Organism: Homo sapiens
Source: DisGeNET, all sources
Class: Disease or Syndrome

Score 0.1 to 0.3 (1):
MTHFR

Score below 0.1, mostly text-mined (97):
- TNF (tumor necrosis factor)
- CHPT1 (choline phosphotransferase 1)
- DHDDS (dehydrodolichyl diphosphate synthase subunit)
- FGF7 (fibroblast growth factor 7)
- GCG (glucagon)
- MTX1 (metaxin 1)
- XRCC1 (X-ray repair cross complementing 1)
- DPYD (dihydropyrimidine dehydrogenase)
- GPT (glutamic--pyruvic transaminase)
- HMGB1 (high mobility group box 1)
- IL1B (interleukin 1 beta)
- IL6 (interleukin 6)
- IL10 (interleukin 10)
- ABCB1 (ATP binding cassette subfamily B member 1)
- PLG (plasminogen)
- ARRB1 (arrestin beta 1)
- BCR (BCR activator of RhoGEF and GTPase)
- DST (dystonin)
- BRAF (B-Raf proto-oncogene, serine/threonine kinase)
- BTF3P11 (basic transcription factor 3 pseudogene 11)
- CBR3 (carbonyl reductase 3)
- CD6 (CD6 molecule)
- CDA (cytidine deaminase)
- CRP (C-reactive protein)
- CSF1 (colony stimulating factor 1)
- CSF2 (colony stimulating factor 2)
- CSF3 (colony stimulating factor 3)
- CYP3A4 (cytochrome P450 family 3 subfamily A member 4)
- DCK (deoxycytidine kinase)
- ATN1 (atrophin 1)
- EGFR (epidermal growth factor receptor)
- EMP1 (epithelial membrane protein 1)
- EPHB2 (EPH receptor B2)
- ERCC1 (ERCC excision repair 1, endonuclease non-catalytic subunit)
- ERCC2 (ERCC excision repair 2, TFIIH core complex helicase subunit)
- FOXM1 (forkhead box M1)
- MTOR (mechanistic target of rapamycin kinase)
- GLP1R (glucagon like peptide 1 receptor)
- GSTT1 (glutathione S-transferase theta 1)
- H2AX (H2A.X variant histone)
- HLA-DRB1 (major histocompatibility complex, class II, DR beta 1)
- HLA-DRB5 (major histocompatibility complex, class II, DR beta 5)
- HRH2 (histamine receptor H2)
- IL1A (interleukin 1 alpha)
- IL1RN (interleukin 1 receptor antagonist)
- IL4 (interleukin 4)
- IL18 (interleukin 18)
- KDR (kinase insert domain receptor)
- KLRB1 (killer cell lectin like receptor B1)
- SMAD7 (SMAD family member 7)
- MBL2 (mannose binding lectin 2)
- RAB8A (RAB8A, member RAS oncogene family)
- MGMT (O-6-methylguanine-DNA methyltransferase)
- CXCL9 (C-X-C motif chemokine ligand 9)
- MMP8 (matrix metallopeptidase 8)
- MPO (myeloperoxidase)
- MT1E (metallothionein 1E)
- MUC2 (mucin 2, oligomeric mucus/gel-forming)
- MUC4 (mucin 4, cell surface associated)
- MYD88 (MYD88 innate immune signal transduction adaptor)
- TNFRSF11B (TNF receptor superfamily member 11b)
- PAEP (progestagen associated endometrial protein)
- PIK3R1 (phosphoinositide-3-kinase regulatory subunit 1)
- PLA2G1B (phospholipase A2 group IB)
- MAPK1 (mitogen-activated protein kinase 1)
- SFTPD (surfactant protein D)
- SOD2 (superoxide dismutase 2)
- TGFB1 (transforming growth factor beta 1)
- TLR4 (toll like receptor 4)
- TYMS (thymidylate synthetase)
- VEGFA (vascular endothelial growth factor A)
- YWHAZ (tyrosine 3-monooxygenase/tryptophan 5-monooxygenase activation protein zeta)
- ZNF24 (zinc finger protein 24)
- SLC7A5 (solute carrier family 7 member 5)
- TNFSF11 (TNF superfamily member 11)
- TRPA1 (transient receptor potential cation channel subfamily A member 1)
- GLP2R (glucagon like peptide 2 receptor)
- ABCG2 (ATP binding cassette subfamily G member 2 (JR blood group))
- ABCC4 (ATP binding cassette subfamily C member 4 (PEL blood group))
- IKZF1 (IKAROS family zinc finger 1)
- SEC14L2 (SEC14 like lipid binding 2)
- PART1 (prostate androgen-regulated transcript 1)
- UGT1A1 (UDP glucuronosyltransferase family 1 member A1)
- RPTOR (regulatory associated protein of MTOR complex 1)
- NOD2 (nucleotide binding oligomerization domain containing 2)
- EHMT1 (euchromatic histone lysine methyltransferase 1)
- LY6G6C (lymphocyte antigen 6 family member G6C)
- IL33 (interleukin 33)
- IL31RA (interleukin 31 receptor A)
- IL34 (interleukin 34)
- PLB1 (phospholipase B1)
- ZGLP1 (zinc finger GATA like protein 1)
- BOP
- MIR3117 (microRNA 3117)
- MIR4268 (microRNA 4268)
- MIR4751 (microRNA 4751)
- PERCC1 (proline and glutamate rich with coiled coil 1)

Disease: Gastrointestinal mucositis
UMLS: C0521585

--

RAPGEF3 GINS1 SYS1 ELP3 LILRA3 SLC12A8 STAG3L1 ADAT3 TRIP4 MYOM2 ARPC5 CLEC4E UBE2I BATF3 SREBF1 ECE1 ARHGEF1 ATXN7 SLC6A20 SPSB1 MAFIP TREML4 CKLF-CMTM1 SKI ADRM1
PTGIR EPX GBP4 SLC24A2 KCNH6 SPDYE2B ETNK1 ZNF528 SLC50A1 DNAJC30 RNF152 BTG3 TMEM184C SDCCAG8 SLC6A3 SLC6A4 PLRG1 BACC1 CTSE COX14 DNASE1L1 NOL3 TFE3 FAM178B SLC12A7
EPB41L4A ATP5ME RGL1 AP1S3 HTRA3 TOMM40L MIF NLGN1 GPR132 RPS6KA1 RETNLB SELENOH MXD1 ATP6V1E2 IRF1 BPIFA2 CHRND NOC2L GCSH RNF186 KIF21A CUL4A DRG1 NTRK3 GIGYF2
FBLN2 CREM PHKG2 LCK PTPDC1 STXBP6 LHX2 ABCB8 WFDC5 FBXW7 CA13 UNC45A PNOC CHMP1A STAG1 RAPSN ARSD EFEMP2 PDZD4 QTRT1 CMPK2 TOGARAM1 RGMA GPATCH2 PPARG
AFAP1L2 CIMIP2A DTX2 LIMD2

*Exercise directions*
Please, from the entries above, set down exactly the lines from the one containing "Organism: Homo sapiens" through the one containing "- IL10 (interleukin 10)", and only those.

*Written response*
Organism: Homo sapiens
Source: DisGeNET, all sources
Class: Disease or Syndrome

Score 0.1 to 0.3 (1):
MTHFR

Score below 0.1, mostly text-mined (97):
- TNF (tumor necrosis factor)
- CHPT1 (choline phosphotransferase 1)
- DHDDS (dehydrodolichyl diphosphate synthase subunit)
- FGF7 (fibroblast growth factor 7)
- GCG (glucagon)
- MTX1 (metaxin 1)
- XRCC1 (X-ray repair cross complementing 1)
- DPYD (dihydropyrimidine dehydrogenase)
- GPT (glutamic--pyruvic transaminase)
- HMGB1 (high mobility group box 1)
- IL1B (interleukin 1 beta)
- IL6 (interleukin 6)
- IL10 (interleukin 10)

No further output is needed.